From the Publisher
"[A] terrific new book . . . Vibrant . . . [Ganz] has the skills of a gifted storyteller—one with excellent comedic timing, too—slipping in the most absurd and telling details . . . Urgent and illuminating . . . Like the cultural moment he covers, Ganz gets energized by mixing high and low. When the Clock Broke is one of those rarest of books: unflaggingly entertaining while never losing sight of its moral core." —Jennifer Szalai, The New York Times
"[A] wry and engaging account . . . [Ganz] turns his hand to character studies that double as deft exercises in political critique . . . When the Clock Broke is leagues more insightful on the subject of Trump’s ascent than most writing that purports to address the issue directly." —Becca Rothfeld, The Washington Post
"Lively and kaleidoscopic." —Andrew Marantz, The New Yorker
"Like other great works of historical revision and reclamation, When the Clock Broke delivers an account of the past that topples confident certainties of phony consensus, while rendering the signal political battles of the present in an entirely new light." —Chris Lehmann, The Baffler
"[A] sparkling new history of the 1990s . . . When the Clock Broke offers a starkly different interpretation of the decade, arguing that it is really the origin point for our present 'politics of national despair' . . . The real insight of When the Clock Broke is the way it names a break in the conservative tradition." —Kim Phillips-Fein, The Chronicle of Higher Education
"Ganz has distinguished himself through his ability to uncover the often-unnoticed origins of far-right politics. [When the Clock Broke] confirms his reputation as one of America’s most astute observers of the Right and allows readers to see the 1990s with new eyes." —Tristan Hughes, Jacobin
"Lively . . . [Ganz] argues with disarming vim . . . When the Clock Broke is a vivid tour of the time [. . .] before the storm." —Chris Vognar, The Boston Globe
"[When the Clock Broke] systematically dismantles the comforting notion that the current civic emergency is some unprecedented break with history . . . Ganz tells his story with sly timing and an appreciation of the absurd." —Tom Scocca, Air Mail
"[A] fascinating shadow story of the 1990s." —Ezra Klein, The Ezra Klein Show
"Ganz takes us beneath the triumphal surface [of the 1990s] to the gritty and granular political and cultural trends that were gathering under and, with startling frequency, erupting from it . . . Hindsight can always find analogies and precursors for current events.

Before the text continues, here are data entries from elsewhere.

Further reactions:
- Phylloquinone => Phylloquinol. Phylloquinone + NADH + H+ <=> Phylloquinol + NAD+ (R03816, EC 1.6.5.2). Catalysed by NAD(P)H dehydrogenase (quinone): 109740200, 109740226, 109734054, 109768198, 109766743, 109768303, 109783853, 109778619, 109768307, 109755488, 109736733.
- Menaquinone => Menaquinol. Menaquinone + H+ + NADH <=> Menaquinol + NAD+ (R02964, EC 1.6.5.2). Catalysed by NAD(P)H dehydrogenase (quinone): 109740200, 109740226, 109734054, 109768198, 109766743, 109768303, 109783853, 109778619, 109768307, 109755488, 109736733.
- L-Tyrosine => 3-(4-Hydroxyphenyl)pyruvate. L-Tyrosine + 2-Oxoglutarate <=> 3-(4-Hydroxyphenyl)pyruvate + L-Glutamate (R00734, EC 2.6.1.5). Catalysed by tyrosine aminotransferase: 109749918, 109746718, 109779912, 109785695, 109736601.
- 3-(4-Hydroxyphenyl)pyruvate => Homogentisate. 3-(4-Hydroxyphenyl)pyruvate + Oxygen <=> Homogentisate + CO2 (R02521, EC 1.13.11.27). Catalysed by 4-hydroxyphenylpyruvate dioxygenase: 109785265, 109735805.
- 4-Coumarate => p-Coumaroyl-CoA. ATP + 4-Coumarate + CoA <=> AMP + Diphosphate + p-Coumaroyl-CoA (R01616, EC 6.2.1.12). Catalysed by 4-coumarate--CoA ligase: 109733659, 109755186, 109738097, 109754969, 109741493, 109754527, 109739271, 109784645, 109783113, 109781052, 109755189, 109781054, 109755182.
- 2-Hexaprenyl-3-methyl-5-hydroxy-6-methoxy-1,4-benzoquinone => Ubiquinone. 2-Hexaprenyl-3-methyl-5-hydroxy-6-methoxy-1,4-benzoquinone + S-Adenosyl-L-methionine <=> Ubiquinone-6 + S-Adenosyl-L-homocysteine (R02175, EC 2.1.1.64). Catalysed by polyprenyldihydroxybenzoate methyltransferase / 3-demethylubiquinol 3-O-methyltransferase: 109762703.
- trans-Cinnamate => 4-Coumarate. trans-Cinnamate + [Reduced NADPH---hemoprotein reductase] + Oxygen <=> 4-Coumarate + [Oxidized NADPH---hemoprotein reductase] + H2O (R02253, EC 1.14.14.91). Catalysed by trans-cinnamate 4-monooxygenase: 109771714, 109754216, 109762639, 109770341, 109751434, 109777191.
- S-Adenosyl-L-methionine + 3-Demethylubiquinone-9 <=> S-Adenosyl-L-homocysteine + Ubiquinone-9 (R07235, EC 2.1.1.64). Catalysed by polyprenyldihydroxybenzoate methyltransferase / 3-demethylubiquinol 3-O-methyltransferase: 109762703.
- 2-Polyprenyl-6-methoxyphenol + Oxygen <=> 2-Polyprenyl-6-methoxy-1,4-benzoquinone + H2O (R08773, EC 1.14.13.-). Catalysed by 4-hydroxy-3-polyprenylbenzoate 5-hydroxylase / 2-methoxy-6-polyprenylphenol 4-hydroxylase: 109774650.
- 2-Polyprenyl-6-methoxy-1,4-benzoquinone + S-Adenosyl-L-methionine <=> 2-Polyprenyl-3-methyl-6-methoxy-1,4-benzoquinone + S-Adenosyl-L-homocysteine (R08774). Catalysed by 2-methoxy-6-polyprenyl-1,4-benzoquinol methylase: 109775452.

Modules complete in this genome:
- Tocopherol/tocotorienol biosynthesis, homogentisate + phytyl/geranylgeranyl-PP => tocopherol/tocotorienol (M00112)
- Phylloquinone biosynthesis, chorismate (+ phytyl-PP) => phylloquinol (M00932)
- Plastoquinone biosynthesis, homogentisate + solanesyl-PP => plastoquinol (M00933)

But Ganz is after more than startled recognition. He offers an account of deep continuities in American political and cultural life." —Benjamin J. Dueholm, The Christian Century
"Lucid and propulsive . . . [When the Clock Broke is] woven throughout with astute analysis of the period’s political commentary . . . Ganz's dry wit is ever-present . . . This is a revelation." —Publishers Weekly (starred review)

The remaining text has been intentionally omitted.